Monday, January 18, 2010

Strand Bookstore

Saturday, December 5, 2009

The weather is quite raw.

It snowed in NYC quite a bit yesterday afternoon and night, but nothing accumulated. Temperature vacillated between 32 and 33 degrees.

We caught two buses and spent the morning hanging out at Strand bookstore. Susan made the acquaintance of a medieval expert who guided her in a selection of the best books to begin her investigation of that period of history that has she has begun to develop an interest. I was looking at books on French history with regard to WWII which was directly across the isle.

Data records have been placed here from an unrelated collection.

# Protein export - Streptomyces sp. CCM_MD2014
KEGG pathway strd03060
Organism: Streptomyces sp. CCM_MD2014 (Prokaryotes > Bacteria > Actinomycetota > Streptomyces)
Class: Genetic Information Processing > Folding, sorting and degradation

[Genes]
  NI25_15335: preprotein translocase subunit SecY [K03076]
  NI25_15800: preprotein translocase subunit SecE [K03073]
  NI25_29445: preprotein translocase subunit SecG [K03075]
  NI25_31635: preprotein translocase subunit SecD [K03072]
  NI25_31640: preprotein translocase subunit SecF [K03074]
  NI25_08575: preprotein translocase subunit SecD [K12257]
  NI25_31630: preprotein translocase, YajC subunit [K03210]
  NI25_19225: protein translocase component YidC [K03217]
  NI25_24510: membrane protein [K03217]
  NI25_23780: preprotein translocase subunit SecA [K03070; EC 7.4.2.8]
  NI25_11165: signal recognition particle [K03106; EC 3.6.5.4]
  NI25_11195: cell division protein FtsY [K03110]
  NI25_28535: hypothetical protein [K01551; EC 7.3.2.7, 7.3.-.-]
  NI25_00300: hypothetical protein [K03116]
  NI25_31025: preprotein translocase subunit TatA [K03116]
  NI25_18495: translocase [K03116]
  NI25_13420: preprotein translocase [K03117]
  NI25_31030: membrane protein [K03118]
  NI25_11105: signal peptidase [K03100; EC 3.4.21.89]
  NI25_11110: signal peptidase [K03100; EC 3.4.21.89]
  NI25_11120: signal peptidase [K03100; EC 3.4.21.89]
  NI25_07250: lipoprotein signal peptidase [K03101; EC 3.4.23.36]
  NI25_28805: peptidase A8 [K03101; EC 3.4.23.36]
L-Ornithine <=> L-Proline. L-Ornithine <=> L-Proline + Ammonia (R00671, EC 4.3.1.12). Catalysed by ornithine cyclodeaminase: KBK07_16610.
Naringenin <=> Naringenin 7-O-beta-D-glucoside. Naringenin 7-O-beta-D-glucoside + H2O <=> Naringenin + beta-D-Glucose (R13081, EC 3.2.1.21). Catalysed by beta-glucosidase: KBK07_06270.
(S)-4-Hydroxymandelonitrile <=> Dhurrin. Dhurrin + H2O <=> (S)-4-Hydroxymandelonitrile + beta-D-Glucose (R10035, EC 3.2.1.21). Catalysed by beta-glucosidase: KBK07_06270.
Reduced FMN <=> Dimethylbenzimidazole. Reduced FMN + Oxygen <=> Dimethylbenzimidazole + D-Erythrose 4-phosphate + H2O (R09083, EC 1.13.11.79). Catalysed by 5,6-dimethylbenzimidazole synthase: bluB (KBK07_02530).
S-(Hydroxymethyl)glutathione <=> S-Formylglutathione. S-(Hydroxymethyl)glutathione + NAD+ <=> S-Formylglutathione + NADH + H+ (R06983, EC 1.1.1.284). Catalysed by S-(hydroxymethyl)glutathione dehydrogenase / alcohol dehydrogenase: KBK07_11830.
S-Formylglutathione <=> Formate. S-Formylglutathione + H2O <=> Formate + Glutathione (R00527, EC 3.1.2.12). Catalysed by S-formylglutathione hydrolase: fghA (KBK07_12125).
Molybdoenzyme molybdenum cofactor <=> Guanylyl molybdenum cofactor. Molybdoenzyme molybdenum cofactor + GTP <=> Guanylyl molybdenum cofactor + Diphosphate (R11581, EC 2.7.7.77). Catalysed by molybdenum cofactor guanylyltransferase: mobA (KBK07_11790).
Molybdoenzyme molybdenum cofactor <=> Cytidylyl molybdenum cofactor. Molybdoenzyme molybdenum cofactor + CTP <=> Cytidylyl molybdenum cofactor + Diphosphate (R11582, EC 2.7.7.76). Catalysed by molybdenum cofactor cytidylyltransferase: KBK07_05410.
5-Oxoproline <=> L-Glutamate. ATP + 5-Oxoproline + 2 H2O <=> ADP + Orthophosphate + L-Glutamate (R00251, EC 3.5.2.9). Catalysed by 5-oxoprolinase (ATP-hydrolysing) subunit A: KBK07_04095, KBK07_11740.
Propanoate <=> Propanoyl-CoA. ATP + Propanoate + CoA <=> AMP + Diphosphate + Propanoyl-CoA (R00925, EC 6.2.1.1, 6.2.1.17). Catalysed by acetyl-CoA synthetase: KBK07_05585, acs; propionyl-CoA synthetase: KBK07_10735.
Propanoate <=> Propanoyl phosphate. ATP + Propanoate <=> ADP + Propanoyl phosphate (R01353, EC 2.7.2.1). Catalysed by acetate kinase: KBK07_02135.
myo-Inositol 4-phosphate <=> myo-Inositol. myo-Inositol 4-phosphate + H2O <=> myo-Inositol + Orthophosphate (R01186, EC 3.1.3.25). Catalysed by myo-inositol-1(or 4)-monophosphatase: KBK07_11265, KBK07_14555.
4-Aminobutyraldehyde <=> 4-Aminobutanoate. 4-Aminobutyraldehyde + NADP+ + H2O <=> 4-Aminobutanoate + NADPH + H+ (R01986, EC 1.2.1.3). Catalysed by aldehyde dehydrogenase (NAD+): KBK07_10185, KBK07_14035, KBK07_14625.
4-Aminobutyraldehyde <=> 4-Aminobutanoate. 4-Aminobutyraldehyde + NAD+ + H2O <=> 4-Aminobutanoate + NADH + H+ (R02549, EC 1.2.1.3). Catalysed by aldehyde dehydrogenase (NAD+): KBK07_10185, KBK07_14035, KBK07_14625.
Carboxyspermidine <=> Spermidine. Carboxyspermidine <=> Spermidine + CO2 (R09081, EC 4.1.1.96). Catalysed by carboxynorspermidine decarboxylase: KBK07_03950.
3,4-Dihydroxymandelaldehyde <=> 3,4-Dihydroxyphenylethyleneglycol. 3,4-Dihydroxyphenylethyleneglycol + NAD+ <=> 3,4-Dihydroxymandelaldehyde + NADH + H+ (R04880, EC 1.1.1.1). Catalysed by S-(hydroxymethyl)glutathione dehydrogenase / alcohol dehydrogenase: KBK07_11830.
Creatine <=> Sarcosine. Creatine + H2O <=> Sarcosine + Urea (R01566, EC 3.5.3.3). Catalysed by creatinase: KBK07_18405.
L-Glutamate 5-semialdehyde <=> L-Glutamate. L-Glutamate 5-semialdehyde + NAD+ + H2O <=> L-Glutamate + NADH + H+ (R00245, EC 1.2.1.88). Catalysed by RHH-type transcriptional regulator, proline utilization regulon repressor / proline dehydrogenase / delta 1-pyrroline-5-carboxylate dehydrogenase: putA.
# Biosynthesis of nucleotide sugars - Persephonella marina
KEGG pathway pmx01250
Organism: Persephonella marina (Prokaryotes > Bacteria > Aquificota > Persephonella)
Class: Pathway map

ADP-LDmanHep biosynthesis, sedoheptulose-7P => ADP-LDmanHep (module M00064, complete in this genome)
Step 1: Sedoheptulose 7-phosphate <=> D-glycero-beta-D-manno-Heptose 7-phosphate (R05645, EC 5.3.1.28). Catalysed by D-sedoheptulose 7-phosphate isomerase: gmhA (PERMA_1830).
Step 2: D-glycero-beta-D-manno-Heptose 7-phosphate => D-glycero-beta-D-manno-Heptose 1,7-bisphosphate. ATP + D-glycero-beta-D-manno-Heptose 7-phosphate <=> ADP + D-glycero-beta-D-manno-Heptose 1,7-bisphosphate (R05646, EC 2.7.1.167). Catalysed by D-glycero-beta-D-manno-heptose-7-phosphate kinase: rfaE_1 (PERMA_0432).
Step 3: D-glycero-beta-D-manno-Heptose 1,7-bisphosphate => D-glycero-beta-D-manno-Heptose 1-phosphate. D-glycero-beta-D-manno-Heptose 1,7-bisphosphate + H2O <=> D-glycero-beta-D-manno-Heptose 1-phosphate + Orthophosphate (R05647, EC 3.1.3.82). Catalysed by D-glycero-D-manno-heptose 1,7-bisphosphate phosphatase: PERMA_0686.
Step 4: D-glycero-beta-D-manno-Heptose 1-phosphate => ADP-D-glycero-beta-D-manno-heptose. ATP + D-glycero-beta-D-manno-Heptose 1-phosphate <=> Diphosphate + ADP-D-glycero-beta-D-manno-heptose (R05644, EC 2.7.7.70). Catalysed by D-glycero-beta-D-manno-heptose 1-phosphate adenylyltransferase: rfaE_2 (PERMA_1930).
Step 5: ADP-D-glycero-beta-D-manno-heptose <=> ADP-L-glycero-beta-D-manno-heptose (R05176, EC 5.1.3.20). Catalysed by ADP-L-glycero-D-manno-heptose 6-epimerase: rfaD (PERMA_1084).

CMP-KDO biosynthesis, ribulose-5P => CMP-KDO (module M00063, complete in this genome)
Step 1: D-Ribulose 5-phosphate => D-Arabinose 5-phosphate. D-Arabinose 5-phosphate <=> D-Ribulose 5-phosphate (R01530, EC 5.3.1.13). Catalysed by arabinose-5-phosphate isomerase: PERMA_0165.
Step 2: D-Arabinose 5-phosphate => 3-Deoxy-D-manno-octulosonate 8-phosphate. 3-Deoxy-D-manno-octulosonate 8-phosphate + Orthophosphate <=> Phosphoenolpyruvate + D-Arabinose 5-phosphate + H2O (R03254, EC 2.5.1.55). Catalysed by 2-dehydro-3-deoxyphosphooctonate aldolase (KDO 8-P synthase): kdsA (PERMA_0417).
Step 3: 3-Deoxy-D-manno-octulosonate 8-phosphate => 3-Deoxy-D-manno-octulosonate. 3-Deoxy-D-manno-octulosonate 8-phosphate + H2O <=> 3-Deoxy-D-manno-octulosonate + Orthophosphate (R03350, EC 3.1.3.45). Catalysed by 3-deoxy-D-manno-octulosonate 8-phosphate phosphatase (KDO 8-P phosphatase): PERMA_2019.
Step 4: 3-Deoxy-D-manno-octulosonate => CMP-3-deoxy-D-manno-octulosonate. CTP + 3-Deoxy-D-manno-octulosonate <=> Diphosphate + CMP-3-deoxy-D-manno-octulosonate (R03351, EC 2.7.7.38). Catalysed by 3-deoxy-manno-octulosonate cytidylyltransferase (CMP-KDO synthetase): kdsB (PERMA_0579).

UDP-GlcA/GalA biosynthesis, UDP-Glc => UDP-GlcA => UDP-GalA (module M00999, complete in this genome)
Step 1: UDP-glucose => UDP-glucuronate. UDP-glucose + H2O + 2 NAD+ <=> UDP-glucuronate + 2 NADH + 2 H+ (R00286, EC 1.1.1.22). Catalysed by UDPglucose 6-dehydrogenase: PERMA_1666.
Step 2: UDP-glucuronate <=> UDP-D-galacturonate (R01385, EC 5.1.3.6). Catalysed by UDP-glucuronate 4-epimerase: PERMA_0403.

UDP-MurNAc biosynthesis, Fru-6P => UDP-MurNAc (module M00995, partly present)
Step 1: D-Fructose 6-phosphate => D-Glucosamine 6-phosphate. L-Glutamine + D-Fructose 6-phosphate <=> L-Glutamate + D-Glucosamine 6-phosphate (R00768, EC 2.6.1.16). Catalysed by glutamine---fructose-6-phosphate transaminase (isomerizing): glmS (PERMA_1982).
Step 2: D-Glucosamine 6-phosphate => alpha-D-Glucosamine 1-phosphate. Reaction R02060. No gene of this genome is placed on this step.
Step 3: alpha-D-Glucosamine 1-phosphate => N-Acetyl-alpha-D-glucosamine 1-phosphate. Acetyl-CoA + alpha-D-Glucosamine 1-phosphate <=> CoA + N-Acetyl-alpha-D-glucosamine 1-phosphate (R05332, EC 2.3.1.157). Catalysed by bifunctional UDP-N-acetylglucosamine pyrophosphorylase / glucosamine-1-phosphate N-acetyltransferase: glmU (PERMA_1394).
Step 4: N-Acetyl-alpha-D-glucosamine 1-phosphate => UDP-N-acetyl-alpha-D-glucosamine. UTP + N-Acetyl-alpha-D-glucosamine 1-phosphate <=> Diphosphate + UDP-N-acetyl-alpha-D-glucosamine (R00416, EC 2.7.7.23). Catalysed by bifunctional UDP-N-acetylglucosamine pyrophosphorylase / glucosamine-1-phosphate N-acetyltransferase: glmU.
Step 5: UDP-N-acetyl-alpha-D-glucosamine => UDP-N-acetyl-3-(1-carboxyvinyl)-D-glucosamine. Phosphoenolpyruvate + UDP-N-acetyl-alpha-D-glucosamine <=> UDP-N-acetyl-3-(1-carboxyvinyl)-D-glucosamine + Orthophosphate (R00660, EC 2.5.1.7). Catalysed by UDP-N-acetylglucosamine 1-carboxyvinyltransferase: murA (PERMA_0090).
Step 6: UDP-N-acetyl-3-(1-carboxyvinyl)-D-glucosamine => UDP-N-acetylmuramate. UDP-N-acetylmuramate + NAD+ <=> UDP-N-acetyl-3-(1-carboxyvinyl)-D-glucosamine + NADH + H+ (R03191, EC 1.3.1.98). Catalysed by UDP-N-acetylmuramate dehydrogenase: murB (PERMA_0621). Alternatively: UDP-N-acetylmuramate + NADP+ <=> UDP-N-acetyl-3-(1-carboxyvinyl)-D-glucosamine + NADPH + H+ (R03192, EC 1.3.1.98). Catalysed by UDP-N-acetylmuramate dehydrogenase: murB.

CDP-Tyv biosynthesis, Glc-1P => CDP-Par => CDP-Tyv (module M01029, partly present)
Step 1: D-Glucose 1-phosphate => CDP-glucose. CTP + D-Glucose 1-phosphate <=> Diphosphate + CDP-glucose (R00956, EC 2.7.7.33). Catalysed by glucose-1-phosphate cytidylyltransferase: rfbF (PERMA_1993).
Step 2: CDP-glucose => CDP-4-dehydro-6-deoxy-D-glucose. CDP-glucose <=> CDP-4-dehydro-6-deoxy-D-glucose + H2O (R02426, EC 4.2.1.45). Catalysed by CDP-glucose 4,6-dehydratase: rfbG (PERMA_1995).
Step 3: CDP-4-dehydro-6-deoxy-D-glucose => CDP-4-dehydro-3,6-dideoxy-D-glucose. CDP-4-dehydro-3,6-dideoxy-D-glucose + NAD+ + H2O <=> CDP-4-dehydro-6-deoxy-D-glucose + NADH + H+ (R03391, EC 1.17.1.1). Catalysed by CDP-4-dehydro-6-deoxyglucose reductase, E1: PERMA_1996. Alternatively: CDP-4-dehydro-3,6-dideoxy-D-glucose + NADP+ + H2O <=> CDP-4-dehydro-6-deoxy-D-glucose + NADPH + H+ (R03392, EC 1.17.1.1). Catalysed by CDP-4-dehydro-6-deoxyglucose reductase, E1: PERMA_1996.
Step 4: CDP-4-dehydro-3,6-dideoxy-D-glucose => CDP-3,6-dideoxy-D-glucose. Reaction R04265. No gene of this genome is placed on this step.
Step 5: CDP-3,6-dideoxy-D-glucose <=> CDP-3,6-dideoxy-D-mannose (R04266, EC 5.1.3.10). Catalysed by CDP-paratose 2-epimerase: PERMA_1997.

GDP-D-Rha4N biosynthesis, Fru-6P => GDP-D-Rha4N (module M01006, partly present)
Step 1: D-Fructose 6-phosphate <=> D-Mannose 6-phosphate. D-Mannose 6-phosphate <=> D-Fructose 6-phosphate (R00772, EC 5.3.1.8). Catalysed by mannose-1-phosphate guanylyltransferase / mannose-6-phosphate isomerase: PERMA_2004.
Step 2: D-Mannose 6-phosphate => D-Mannose 1-phosphate. Reaction R01818. No gene of this genome is placed on this step.
Step 3: D-Mannose 1-phosphate => GDP-mannose. GTP + D-Mannose 1-phosphate <=> Diphosphate + GDP-mannose (R00885, EC 2.7.7.13). Catalysed by mannose-1-phosphate guanylyltransferase / mannose-6-phosphate isomerase: PERMA_2004.
Step 4: GDP-mannose => GDP-4-dehydro-6-deoxy-D-mannose. GDP-mannose <=> GDP-4-dehydro-6-deoxy-D-mannose + H2O (R00888, EC 4.2.1.47). Catalysed by GDPmannose 4,6-dehydratase: gmd (PERMA_2002).
Step 5: GDP-4-dehydro-6-deoxy-D-mannose => GDP-4-amino-4,6-dideoxy-alpha-D-mannose. GDP-4-amino-4,6-dideoxy-alpha-D-mannose + 2-Oxoglutarate <=> GDP-4-dehydro-6-deoxy-D-mannose + L-Glutamate (R10460, EC 2.6.1.102). Catalysed by perosamine synthetase: PERMA_1629.

GDP-DDmanHep biosynthesis, sedoheptulose-7P => GDP-DDmanHep (module M01028, partly present)
Step 1: Sedoheptulose 7-phosphate <=> D-glycero-alpha-D-manno-Heptose 7-phosphate (R09769, EC 5.3.1.28). Catalysed by D-sedoheptulose 7-phosphate isomerase: gmhA.
Step 2: D-glycero-alpha-D-manno-Heptose 7-phosphate => D-glycero-alpha-D-manno-Heptose 1,7-bisphosphate. Reaction R09770. No gene of this genome is placed on this step.
Step 3: D-glycero-alpha-D-manno-Heptose 1,7-bisphosphate => D-glycero-alpha-D-manno-Heptose 1-phosphate. D-glycero-alpha-D-manno-Heptose 1,7-bisphosphate + H2O <=> D-glycero-alpha-D-manno-Heptose 1-phosphate + Orthophosphate (R09771, EC 3.1.3.83). Catalysed by D-glycero-D-manno-heptose 1,7-bisphosphate phosphatase: PERMA_0686.
Step 4: D-glycero-alpha-D-manno-Heptose 1-phosphate => GDP-D-glycero-alpha-D-manno-heptose. Reaction R09772. No gene of this genome is placed on this step.

Further reactions
- dTDP-glucose => dTDP-4-oxo-6-deoxy-D-glucose. dTDP-glucose <=> dTDP-4-oxo-6-deoxy-D-glucose + H2O (R06513, EC 4.2.1.46). Catalysed by dTDP-glucose 4,6-dehydratase: PERMA_1747.
- D-Glucose 1-phosphate => UDP-glucose. UTP + D-Glucose 1-phosphate <=> Diphosphate + UDP-glucose (R00289, EC 2.7.7.9). Catalysed by UTP--glucose-1-phosphate uridylyltransferase: galU (PERMA_0522).
- 2,4-Diacetamido-2,4,6-trideoxy-D-mannopyranose => N,N'-Diacetyllegionaminate. 2,4-Diacetamido-2,4,6-trideoxy-D-mannopyranose + Phosphoenolpyruvate + H2O <=> N,N'-Diacetyllegionaminate + Orthophosphate (R10304, EC 2.5.1.101). Catalysed by N,N'-diacetyllegionaminate synthase: neuB (PERMA_1627).
- alpha-D-Galactose 1-phosphate => UDP-alpha-D-galactose. UDP-glucose + alpha-D-Galactose 1-phosphate <=> D-Glucose 1-phosphate + UDP-alpha-D-galactose (R00955, EC 2.7.7.12). Catalysed by UDPglucose--hexose-1-phosphate uridylyltransferase: galT (PERMA_1708).
- UDP-glucose <=> UDP-alpha-D-galactose (R00291, EC 5.1.3.2). Catalysed by UDP-glucose 4-epimerase: galE (PERMA_2007).
- alpha-D-Glucose 6-phosphate <=> D-Fructose 6-phosphate (R13199, EC 5.3.1.9). Catalysed by glucose-6-phosphate isomerase: pgi (PERMA_1557).

Modules complete in this genome
- CMP-KDO biosynthesis, ribulose-5P => CMP-KDO (M00063)
- ADP-LDmanHep biosynthesis, sedoheptulose-7P => ADP-LDmanHep (M00064)
- UDP-GlcA/GalA biosynthesis, UDP-Glc => UDP-GlcA => UDP-GalA (M00999)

I then hung out in their collection of photo books of course. There is a new book of Helmut Newton. In the book are two photos of nudes he shot in the middle of the night illuminated by street light he shot outside our Paris apartment at 10 rue Aubriot, he had converted into a studio. They are included in the book. I took photos of the two full page images. I know where he took them because I recognize the out of focus church at the end of the one block long street. Street! ha! It is cobblestone alley!

I also leafed through quite a few other books, including one of color photos of Ansel Adams. He did shoot a lot, but never made prints because the technology of the period was either very expensive for good quality (dye transfer) or mush with C prints. I used to make lots of C prints and they never had the quality of real life. The text in the book was excellent and mentioned that he called on Harry Callahan to choose his best color images for some purpose, of which I do not recall as of this writing.

Susan made it to the Kate's paperie on west 13th and bought a few things. I left her there and went to the Forbes gallery to see the huge collection of toy boats he has amassed. OMG! 2X! Most look like WWI battle ships, but there others, including a number of submarines. I took quite a few photos of the exhibit. They probably won't be too great because of very low light illuminating the boats. I had to shoot at 400 ASA and at that rating you get noisy grainy images.

Uncle Nate gave me a metal mechanical submarine when I was a kid and I played with it a lot. I also had a sail boat he and I used to sail in Auld Park above the Ohio River.

After the boats was his collection of tiny metal soldiers. OMG! Fabulously exhibited. What a difference from today with computer games that obliterate your opponent.

Then came his collection of obscenely expensive watches.

In the next few rooms were his fine collection of photography. Had every single famous best Harry Callahan of Eleanore along with all the famous best Irving Penn images one can remember over his career. This, along with very old historic photographs.
All this in a fairly small intimate environment. It was a gem!

Then I returned to pick up Susan and we escaped the horrid rain by cabbing it the short distance to The City Bakery at 3 West 18th Street just off 5th Ave. that Dave Anderson sent me an email about. They also have some gourmet food, which we purchased and ate there. They are well known for their thick hot chocolate with home made marshmallows, so I gorged myself on that. We split a pulled pork sandwich, and considering it was made by some dorks in NYC, wasn't horrible. Susan had a tomato lintel soup that wasn't too bad, but I thought was a bit lacking in a definitive taste. Reza's blows it out of the water. We lingered there for at least an hour recouping our energy and watching the passing parade of customers.
By the time we left it was snowing wet blobs. We walked a quarter of a block to 5th Ave to see if we could get a cab. LOL

As we got to the intersection a cab pulled up to unload! What luck! The driver was very friendly, indeed everyone here in NYC has been gracious.